What you should do:
Restate word for word the lines of the entries below, starting with the line that holds "ATP + CoA + Myristic" and ending with the line that holds "H2O + NAD +", and no others.

Dataset records:
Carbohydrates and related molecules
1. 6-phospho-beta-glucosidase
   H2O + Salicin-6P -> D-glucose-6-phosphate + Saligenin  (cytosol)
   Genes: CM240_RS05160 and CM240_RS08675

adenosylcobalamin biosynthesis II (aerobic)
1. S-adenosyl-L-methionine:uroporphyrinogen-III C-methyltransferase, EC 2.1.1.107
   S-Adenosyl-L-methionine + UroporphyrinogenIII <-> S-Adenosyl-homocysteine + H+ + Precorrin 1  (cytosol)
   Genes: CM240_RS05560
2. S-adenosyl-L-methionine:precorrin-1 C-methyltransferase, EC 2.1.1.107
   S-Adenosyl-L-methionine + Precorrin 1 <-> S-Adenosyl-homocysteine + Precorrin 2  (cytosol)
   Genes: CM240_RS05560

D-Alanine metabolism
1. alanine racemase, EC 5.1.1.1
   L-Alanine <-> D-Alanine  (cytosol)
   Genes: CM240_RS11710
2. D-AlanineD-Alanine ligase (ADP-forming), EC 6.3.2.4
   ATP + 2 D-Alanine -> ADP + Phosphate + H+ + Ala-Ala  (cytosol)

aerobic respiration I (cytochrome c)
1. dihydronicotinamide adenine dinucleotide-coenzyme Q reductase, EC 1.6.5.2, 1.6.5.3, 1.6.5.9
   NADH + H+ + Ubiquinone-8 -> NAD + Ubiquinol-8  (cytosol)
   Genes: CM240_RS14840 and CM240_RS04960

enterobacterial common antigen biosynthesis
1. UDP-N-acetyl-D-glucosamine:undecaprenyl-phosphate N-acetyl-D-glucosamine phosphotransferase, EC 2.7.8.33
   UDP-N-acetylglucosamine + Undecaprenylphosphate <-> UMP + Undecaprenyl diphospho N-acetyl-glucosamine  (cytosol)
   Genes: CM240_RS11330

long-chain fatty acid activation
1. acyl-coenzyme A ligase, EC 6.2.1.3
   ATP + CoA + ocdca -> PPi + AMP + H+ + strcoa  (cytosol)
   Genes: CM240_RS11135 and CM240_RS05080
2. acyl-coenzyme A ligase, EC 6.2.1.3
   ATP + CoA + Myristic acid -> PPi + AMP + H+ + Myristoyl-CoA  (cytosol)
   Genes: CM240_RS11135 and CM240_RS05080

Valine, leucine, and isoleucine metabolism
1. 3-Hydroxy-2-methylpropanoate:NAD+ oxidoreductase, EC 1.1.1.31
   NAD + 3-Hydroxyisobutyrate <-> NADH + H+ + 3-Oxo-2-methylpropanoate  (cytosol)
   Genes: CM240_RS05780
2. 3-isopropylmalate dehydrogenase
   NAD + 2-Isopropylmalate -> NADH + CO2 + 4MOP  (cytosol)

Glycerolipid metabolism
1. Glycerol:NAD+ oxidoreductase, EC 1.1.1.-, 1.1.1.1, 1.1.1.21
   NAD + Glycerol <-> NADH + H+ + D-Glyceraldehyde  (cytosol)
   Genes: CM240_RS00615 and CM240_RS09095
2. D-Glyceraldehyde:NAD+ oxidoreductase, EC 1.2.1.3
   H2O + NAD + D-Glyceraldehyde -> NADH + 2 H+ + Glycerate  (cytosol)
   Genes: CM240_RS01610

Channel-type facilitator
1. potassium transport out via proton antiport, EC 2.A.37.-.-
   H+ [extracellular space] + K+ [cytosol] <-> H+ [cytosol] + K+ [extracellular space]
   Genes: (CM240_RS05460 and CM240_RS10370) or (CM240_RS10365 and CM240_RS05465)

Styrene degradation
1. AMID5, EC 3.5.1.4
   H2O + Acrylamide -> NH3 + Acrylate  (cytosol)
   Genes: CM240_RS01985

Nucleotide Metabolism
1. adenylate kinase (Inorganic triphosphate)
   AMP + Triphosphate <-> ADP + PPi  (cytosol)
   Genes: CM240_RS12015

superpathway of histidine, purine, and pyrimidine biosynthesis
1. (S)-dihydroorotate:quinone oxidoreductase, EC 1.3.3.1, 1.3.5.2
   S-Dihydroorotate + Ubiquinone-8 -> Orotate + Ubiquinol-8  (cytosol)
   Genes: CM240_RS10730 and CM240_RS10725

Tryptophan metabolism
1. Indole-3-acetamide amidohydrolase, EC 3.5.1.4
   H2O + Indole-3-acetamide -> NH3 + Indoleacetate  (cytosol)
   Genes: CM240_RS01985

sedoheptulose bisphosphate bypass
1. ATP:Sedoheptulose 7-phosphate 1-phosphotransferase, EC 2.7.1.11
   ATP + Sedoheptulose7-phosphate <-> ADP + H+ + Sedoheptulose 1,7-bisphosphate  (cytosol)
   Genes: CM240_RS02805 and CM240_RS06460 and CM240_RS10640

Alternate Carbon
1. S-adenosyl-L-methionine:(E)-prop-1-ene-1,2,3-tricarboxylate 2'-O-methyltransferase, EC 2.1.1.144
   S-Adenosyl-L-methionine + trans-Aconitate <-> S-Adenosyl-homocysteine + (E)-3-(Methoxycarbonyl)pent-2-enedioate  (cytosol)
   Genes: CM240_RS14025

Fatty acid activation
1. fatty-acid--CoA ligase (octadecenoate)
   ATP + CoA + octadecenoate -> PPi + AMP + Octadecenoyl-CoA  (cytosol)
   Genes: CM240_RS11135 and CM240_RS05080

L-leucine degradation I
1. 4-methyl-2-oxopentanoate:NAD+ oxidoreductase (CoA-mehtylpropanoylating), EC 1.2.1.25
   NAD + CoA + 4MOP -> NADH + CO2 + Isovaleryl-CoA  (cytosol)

Answer:
   ATP + CoA + Myristic acid -> PPi + AMP + H+ + Myristoyl-CoA  (cytosol)
   Genes: CM240_RS11135 and CM240_RS05080

Valine, leucine, and isoleucine metabolism
1. 3-Hydroxy-2-methylpropanoate:NAD+ oxidoreductase, EC 1.1.1.31
   NAD + 3-Hydroxyisobutyrate <-> NADH + H+ + 3-Oxo-2-methylpropanoate  (cytosol)
   Genes: CM240_RS05780
2. 3-isopropylmalate dehydrogenase
   NAD + 2-Isopropylmalate -> NADH + CO2 + 4MOP  (cytosol)

Glycerolipid metabolism
1. Glycerol:NAD+ oxidoreductase, EC 1.1.1.-, 1.1.1.1, 1.1.1.21
   NAD + Glycerol <-> NADH + H+ + D-Glyceraldehyde  (cytosol)
   Genes: CM240_RS00615 and CM240_RS09095
2. D-Glyceraldehyde:NAD+ oxidoreductase, EC 1.2.1.3
   H2O + NAD + D-Glyceraldehyde -> NADH + 2 H+ + Glycerate  (cytosol)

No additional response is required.